Friday, March 18, 2016

Trump?

Trump is a plutocrat. Plutocracy -- government by the rich -- is an amoral authoritarian system, even worse in principle than a totalitarian one with good intentions. It is easy to expose a hypocrisy, but not to depose blatant aggression.
The job of government is not to regulate money but to serve people. This may involve the regulation of people at times. So be it; the argument is simply semantic. "Serving" money would at any rate, if we are to level, be the worst of all possible aims. Money is an abstraction. it is not a resource. It is a representation of resources. It is not a service or a being. It is a system of control.
The people who support Trump tend to be ultra-right Fascists, uneducated farmers, aspiring young business-people, and conservative Christians whose minds are still-stuck in the McCarthy era of anti-Leftism.
1. Ultra-right Fascists like him because he vows to rid their nation of minorities who are perceived as an "objective threat" to the over-all economy, despite their immediate material needs and benefits on a smaller scale. They would love to have a charismatic leader to speak for them, negotiating on their behalf. the authoritarianism of such a merger of corporate and state power does not at all bother them. These people tend to frequent the Politics Board of websites like 4chan.
2. Uneducated farmers like him because he echoes the prejudices of their up-bringing in a fashion that endears him to them by virtue of an irrational prejudice. Figures. Many of them probably do not even know what projection is. Even the most “literate” farmer I have ever met knew nothing of psychology.
3. Young business people think of the country as a business. This is madness. Any merger of business and politics has all ways been oppressive. Mussolini himself defined Fascism as a merger of corporate and state power. It would be cute if you could operate the country in such a fashion. But at one point or an other one realises that one has to surrender control in order to honor others and their needs. Sanders has a long-standing history of championing the needs of people. Trump has no such history. He has all ways served his self. He is only an idol to people who are likewise interested in serving their selves. Many of them might be good people who see the ruthlessness of the competitive market-place as simply a necessary evil towards the perpetuation of good business. They like to poke holes in things like socialism because they do not see their own contributions to its failings and do not wish to take responsibility for it. As I have said: any merger of business and politics is oppressive. Communism in its purest sense eliminates business all together, replacing the abstraction of profit with material needs as its main goal. It has only gone wrong where it failed to eliminate the monetary system. Such limitations as it faced are however now archaic.*
4. Conservative Christians like Trump because he represents the judeo-christian ethic of the self-made man. Their religion is based entirely in the cession of authority to a messianic figure. Trump fits the bill, even if they will not admit this to be sacrilege.

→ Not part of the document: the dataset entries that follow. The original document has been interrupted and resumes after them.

- [bisphenol AF co-treated with Methoxychlor] results in increased positive regulation of intracellular estrogen receptor signaling pathway, in Mammary Glands, Human, Cell Line, Tumor (PMID 27473340)
- bisphenol AF inhibits the reaction [Estradiol results in increased positive regulation of intracellular estrogen receptor signaling pathway], in MCF-7 Cells (PMID 29093337)
- bisphenol AF results in increased positive regulation of intracellular estrogen receptor signaling pathway, in Mammary Glands, Human, Cell Line, Tumor (PMID 27473340)
- bisphenol AF results in increased positive regulation of intracellular estrogen receptor signaling pathway, in Hep G2 Cells (PMID 31388671)
- Fulvestrant inhibits the reaction [bisphenol AF results in increased positive regulation of intracellular estrogen receptor signaling pathway], in Hep G2 Cells (PMID 31388671)
- bisphenol AF results in increased positive regulation of mitochondrial membrane permeability involved in apoptotic process, in Stromal Cells (PMID 35940389)
- bisphenol AF results in increased positive regulation of necrotic cell death, in Ovary, Epithelial Cells, Cell Line, Tumor (PMID 39059691)
- bisphenol AF results in increased positive regulation of reactive oxygen species biosynthetic process, in Erythrocytes (PMID 28259788)
- bisphenol AF results in increased positive regulation of reactive oxygen species biosynthetic process, in Granulosa Cells, Cell Line, Tumor (PMID 34174261)
- bisphenol AF results in increased positive regulation of reactive oxygen species biosynthetic process, in Ovary, Epithelial Cells, Cell Line, Tumor (PMID 39059691)
- bisphenol AF results in decreased positive regulation of superoxide dismutase activity, in Erythrocytes (PMID 28259788)
- bisphenol AF affects progesterone secretion, in Granulosa Cells, Cells, Cultured (PMID 37182577)
- [bisphenol AF affects progesterone secretion] which results in decreased secretion of Progesterone, in Granulosa Cells, Cells, Cultured (PMID 37182577)
- bisphenol AF results in increased protein oxidation, in Erythrocytes (PMID 29079494)
- bisphenol AF affects pyruvate biosynthetic process, in Hep G2 Cells (PMID 31121516)
- [bisphenol AF affects pyruvate biosynthetic process] which results in increased secretion of Pyruvic Acid, in Hep G2 Cells (PMID 31121516)
- 4-(6-bromo-1,3-benzodioxol-5-yl)-3a,4,5,9b-3H-cyclopenta(c)quinoline inhibits the reaction [bisphenol AF results in increased reactive oxygen species biosynthetic process], in MCF-7 Cells, Intracellular Space (PMID 30590302)
- bisphenol AF results in increased reactive oxygen species biosynthetic process, in MCF-7 Cells, Intracellular Space (PMID 30590302)
- Fulvestrant inhibits the reaction [bisphenol AF results in increased reactive oxygen species biosynthetic process], in MCF-7 Cells, Intracellular Space (PMID 30590302)
- MK 2206 inhibits the reaction [bisphenol AF results in increased reactive oxygen species biosynthetic process], in MCF-7 Cells, Intracellular Space (PMID 30590302)
- U 0126 inhibits the reaction [bisphenol AF results in increased reactive oxygen species biosynthetic process], in MCF-7 Cells, Intracellular Space (PMID 30590302)
- Wortmannin inhibits the reaction [bisphenol AF results in increased reactive oxygen species biosynthetic process], in MCF-7 Cells, Intracellular Space (PMID 30590302)
- bisphenol AF affects reactive oxygen species metabolic process, in Blood Platelets (PMID 33662508)
- bisphenol AF affects reactive oxygen species metabolic process, in Neurons, Cell Line, Tumor (PMID 34748853, 38211720)
- bisphenol AF affects reactive oxygen species metabolic process, in Neurons, Cell Line, Tumor, Spheroids, Cellular (PMID 38211720)
- [bisphenol AF affects reactive oxygen species metabolic process] which affects the abundance of Reactive Oxygen Species, in Neurons, Cell Line, Tumor (PMID 38211720)
- [bisphenol AF affects reactive oxygen species metabolic process] which results in decreased abundance of Reactive Oxygen Species, in Neurons, Cell Line, Tumor, Spheroids, Cellular (PMID 38211720)
- [bisphenol AF affects reactive oxygen species metabolic process] which results in increased abundance of Reactive Oxygen Species, in Blood Platelets (PMID 33662508)
- [bisphenol AF affects reactive oxygen species metabolic process] which results in increased abundance of Reactive Oxygen Species, in Neurons, Cell Line, Tumor (PMID 34748853)
- [diphenyleneiodonium co-treated with MitoTEMPO] inhibits the reaction [[bisphenol AF affects reactive oxygen species metabolic process] which results in increased abundance of Reactive Oxygen Species], in Blood Platelets (PMID 33662508)
- diphenyleneiodonium inhibits the reaction [[bisphenol AF affects reactive oxygen species metabolic process] which results in increased abundance of Reactive Oxygen Species], in Blood Platelets (PMID 33662508)
- MitoTEMPO inhibits the reaction [[bisphenol AF affects reactive oxygen species metabolic process] which results in increased abundance of Reactive Oxygen Species], in Blood Platelets (PMID 33662508)
- bisphenol AF affects regulation of mitochondrial membrane potential, in Hep G2 Cells, Mitochondria (PMID 37094511)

They all so hate Sanders because they do not want to admit that the status quo has every problem that they ascribe to Communism and Socialism, with the exception that they are not obligated by State to be any thing but greedy. That responsibility remains with the Church, who have no motive to really preach generosity either.
Oh, and they do not see why it is imperative to try some thing even if it has failed in the ostensible past.
All in all, only the ignorant ego would favour Trump. And this is empowered by a loss of faith in radical social change by a generation of people who have information but not wisdom. Dm.
*There is one further problem to the business mentality. People think we owe money to China. It is no stretch of the post-modern imagination to see the joke of the matter here. Money is not backed by any thing any more. The gold standard is dead. The Federal Reserve could theoretically pay off all our debts to China. Since it would be going abroad it would not affect our inflation. China would simply have more spending power in the world market. (As Lao Tzu would say: the sacrificial feast.) It could buy more of our goods, and any good, theoretically, but no one is obligated to sell that good to it. So that money would not have to return to U.S. circulation, and its value would not be depreciated by the sudden presence of the money. Nationalists hate this. They want China to fall apart. It is really a weak power. It is supposed to be “moving towards” capitalism, but that notwithstanding Xi Jinping is as bad as Mao Tse Tong, and no: the move towards capitalism is not a reaction towards Xi but rather an extension of his policies. There is only one problem then: the National Reserve is a private bank. It is one of three that control our money.
People do not realize that money is a system of control. So they vote for a man who “knows how to make it”. But his deals are ruthless and would be insulting to the world powers. This is not a game of [M]onopoly. This is the world. To negotiate in international politics requires a sensitivity to the needs of different people in different cultures. Only bigots and dogmatists who hate other cultures would support a man like Trump. They are politicians who criticise “Multi-culturalism” like it’s just some neo-Liberal agenda and not a natural out-growth of the civilized human being becoming aware of its world on a larger scale.
Oh and yes. I agree with you that Hillary is a ¢un+. She can only be elected if the neo-liberals are stupid enough to elect based only on gender and if the rest of the population dismisses an honest politician just because he belongs to a political radicalism mainly unheard of in this day and age of imperial privilege. Dm.